TASK BRIEF →
Lines that include "Fumarate" make up the answer; copy all of them from the data below.

Records from a dataset:
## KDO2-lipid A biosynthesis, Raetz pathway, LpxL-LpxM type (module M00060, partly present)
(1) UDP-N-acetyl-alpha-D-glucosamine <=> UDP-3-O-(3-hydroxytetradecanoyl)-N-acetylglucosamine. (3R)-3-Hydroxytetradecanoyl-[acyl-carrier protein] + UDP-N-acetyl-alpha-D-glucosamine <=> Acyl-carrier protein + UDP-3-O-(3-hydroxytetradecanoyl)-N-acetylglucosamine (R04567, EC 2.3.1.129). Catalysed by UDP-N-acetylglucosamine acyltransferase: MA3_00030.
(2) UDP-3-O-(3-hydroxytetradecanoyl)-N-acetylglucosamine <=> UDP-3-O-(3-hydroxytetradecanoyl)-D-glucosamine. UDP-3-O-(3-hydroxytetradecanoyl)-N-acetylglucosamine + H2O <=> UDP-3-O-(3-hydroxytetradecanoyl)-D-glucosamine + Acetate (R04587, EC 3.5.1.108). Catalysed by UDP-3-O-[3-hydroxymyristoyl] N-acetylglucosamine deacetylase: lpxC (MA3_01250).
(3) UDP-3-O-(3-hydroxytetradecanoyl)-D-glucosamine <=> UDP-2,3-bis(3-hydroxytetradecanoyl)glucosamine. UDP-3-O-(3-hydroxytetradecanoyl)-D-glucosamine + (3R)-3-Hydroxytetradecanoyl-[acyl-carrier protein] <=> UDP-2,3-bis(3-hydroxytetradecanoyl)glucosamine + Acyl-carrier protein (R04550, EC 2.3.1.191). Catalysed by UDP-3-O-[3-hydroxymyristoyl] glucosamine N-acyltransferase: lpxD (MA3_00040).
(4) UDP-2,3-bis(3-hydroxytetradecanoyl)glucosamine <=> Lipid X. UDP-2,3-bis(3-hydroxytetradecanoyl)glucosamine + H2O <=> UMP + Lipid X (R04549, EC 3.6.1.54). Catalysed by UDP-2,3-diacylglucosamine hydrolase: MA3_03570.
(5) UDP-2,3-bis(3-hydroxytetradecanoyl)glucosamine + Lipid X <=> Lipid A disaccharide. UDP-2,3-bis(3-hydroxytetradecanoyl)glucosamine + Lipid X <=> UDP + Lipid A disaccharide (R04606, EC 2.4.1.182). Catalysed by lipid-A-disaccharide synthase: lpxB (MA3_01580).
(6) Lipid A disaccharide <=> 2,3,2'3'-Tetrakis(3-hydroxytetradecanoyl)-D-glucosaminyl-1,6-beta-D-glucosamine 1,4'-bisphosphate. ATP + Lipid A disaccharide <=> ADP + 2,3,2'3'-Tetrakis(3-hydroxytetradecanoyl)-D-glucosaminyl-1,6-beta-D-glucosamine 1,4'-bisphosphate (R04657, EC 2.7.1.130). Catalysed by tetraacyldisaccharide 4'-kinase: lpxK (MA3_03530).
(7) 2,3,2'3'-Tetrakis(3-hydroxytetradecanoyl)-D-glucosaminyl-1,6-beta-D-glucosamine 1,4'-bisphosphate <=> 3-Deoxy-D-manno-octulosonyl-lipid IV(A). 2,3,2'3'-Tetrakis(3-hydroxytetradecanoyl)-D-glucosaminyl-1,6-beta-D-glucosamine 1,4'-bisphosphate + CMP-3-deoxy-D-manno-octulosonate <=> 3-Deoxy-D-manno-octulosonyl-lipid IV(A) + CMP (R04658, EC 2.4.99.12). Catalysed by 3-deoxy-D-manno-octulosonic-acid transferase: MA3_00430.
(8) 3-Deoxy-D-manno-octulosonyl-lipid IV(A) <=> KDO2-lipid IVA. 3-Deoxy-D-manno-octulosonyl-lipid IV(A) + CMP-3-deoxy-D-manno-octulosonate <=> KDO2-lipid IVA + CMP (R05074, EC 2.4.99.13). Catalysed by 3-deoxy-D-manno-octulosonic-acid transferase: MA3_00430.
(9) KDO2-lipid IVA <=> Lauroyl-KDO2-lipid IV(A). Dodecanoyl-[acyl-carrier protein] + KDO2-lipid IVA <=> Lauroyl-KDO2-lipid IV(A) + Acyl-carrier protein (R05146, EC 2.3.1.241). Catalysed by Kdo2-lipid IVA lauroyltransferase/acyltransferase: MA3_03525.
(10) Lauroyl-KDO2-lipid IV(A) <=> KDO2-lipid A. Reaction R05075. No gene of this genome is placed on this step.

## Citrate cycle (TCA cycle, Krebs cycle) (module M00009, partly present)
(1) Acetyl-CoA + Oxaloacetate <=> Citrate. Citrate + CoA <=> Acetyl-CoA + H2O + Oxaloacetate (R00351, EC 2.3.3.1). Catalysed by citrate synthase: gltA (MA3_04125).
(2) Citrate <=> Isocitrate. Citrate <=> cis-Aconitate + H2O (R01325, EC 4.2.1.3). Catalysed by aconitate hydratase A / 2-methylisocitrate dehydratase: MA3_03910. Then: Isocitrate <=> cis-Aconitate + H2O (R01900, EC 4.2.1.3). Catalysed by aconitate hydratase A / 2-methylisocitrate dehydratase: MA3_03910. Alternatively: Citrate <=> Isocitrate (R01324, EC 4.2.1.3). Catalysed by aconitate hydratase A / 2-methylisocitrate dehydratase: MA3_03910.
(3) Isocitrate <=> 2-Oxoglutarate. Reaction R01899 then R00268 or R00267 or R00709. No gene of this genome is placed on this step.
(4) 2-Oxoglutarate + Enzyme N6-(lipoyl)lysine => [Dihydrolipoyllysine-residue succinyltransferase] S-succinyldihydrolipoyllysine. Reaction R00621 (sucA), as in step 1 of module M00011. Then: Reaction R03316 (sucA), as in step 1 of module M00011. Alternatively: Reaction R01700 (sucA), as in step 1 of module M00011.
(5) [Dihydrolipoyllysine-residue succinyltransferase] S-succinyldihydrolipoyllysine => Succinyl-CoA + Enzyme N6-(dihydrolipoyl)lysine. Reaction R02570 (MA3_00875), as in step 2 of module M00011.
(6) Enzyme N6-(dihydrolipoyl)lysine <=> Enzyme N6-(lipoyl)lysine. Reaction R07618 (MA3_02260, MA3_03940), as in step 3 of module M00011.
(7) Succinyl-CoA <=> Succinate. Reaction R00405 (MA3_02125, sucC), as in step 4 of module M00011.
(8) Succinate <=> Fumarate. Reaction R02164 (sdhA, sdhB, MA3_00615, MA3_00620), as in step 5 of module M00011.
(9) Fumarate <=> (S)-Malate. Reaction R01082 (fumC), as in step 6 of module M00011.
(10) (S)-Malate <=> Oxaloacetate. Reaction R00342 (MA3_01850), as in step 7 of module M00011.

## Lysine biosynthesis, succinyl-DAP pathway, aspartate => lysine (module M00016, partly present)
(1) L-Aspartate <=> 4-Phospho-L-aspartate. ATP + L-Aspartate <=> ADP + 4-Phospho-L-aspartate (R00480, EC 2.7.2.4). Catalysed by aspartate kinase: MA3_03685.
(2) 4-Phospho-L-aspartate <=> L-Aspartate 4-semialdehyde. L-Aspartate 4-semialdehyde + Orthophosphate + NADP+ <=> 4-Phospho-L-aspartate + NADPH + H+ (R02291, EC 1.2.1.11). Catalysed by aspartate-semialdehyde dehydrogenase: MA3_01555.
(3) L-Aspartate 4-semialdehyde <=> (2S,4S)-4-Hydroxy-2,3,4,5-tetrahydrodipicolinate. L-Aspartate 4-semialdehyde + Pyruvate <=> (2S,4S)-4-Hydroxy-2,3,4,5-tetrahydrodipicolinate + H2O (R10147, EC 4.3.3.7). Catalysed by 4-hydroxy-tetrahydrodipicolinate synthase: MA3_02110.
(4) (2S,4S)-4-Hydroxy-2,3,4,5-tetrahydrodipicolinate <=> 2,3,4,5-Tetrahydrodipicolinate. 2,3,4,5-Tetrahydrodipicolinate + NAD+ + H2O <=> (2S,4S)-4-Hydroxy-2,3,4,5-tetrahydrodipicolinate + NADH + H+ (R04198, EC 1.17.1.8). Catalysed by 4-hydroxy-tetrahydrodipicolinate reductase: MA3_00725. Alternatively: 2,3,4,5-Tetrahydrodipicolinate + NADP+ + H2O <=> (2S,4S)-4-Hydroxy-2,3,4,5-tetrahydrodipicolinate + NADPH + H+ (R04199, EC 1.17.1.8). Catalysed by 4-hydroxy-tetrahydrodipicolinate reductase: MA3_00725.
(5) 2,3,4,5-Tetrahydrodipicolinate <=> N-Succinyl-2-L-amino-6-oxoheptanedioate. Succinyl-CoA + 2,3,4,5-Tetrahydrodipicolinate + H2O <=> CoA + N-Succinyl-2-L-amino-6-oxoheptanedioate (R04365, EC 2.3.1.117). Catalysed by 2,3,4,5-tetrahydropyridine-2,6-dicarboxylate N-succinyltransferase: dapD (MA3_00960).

RESULT →
(8) Succinate <=> Fumarate. Reaction R02164 (sdhA, sdhB, MA3_00615, MA3_00620), as in step 5 of module M00011.
(9) Fumarate <=> (S)-Malate. Reaction R01082 (fumC), as in step 6 of module M00011.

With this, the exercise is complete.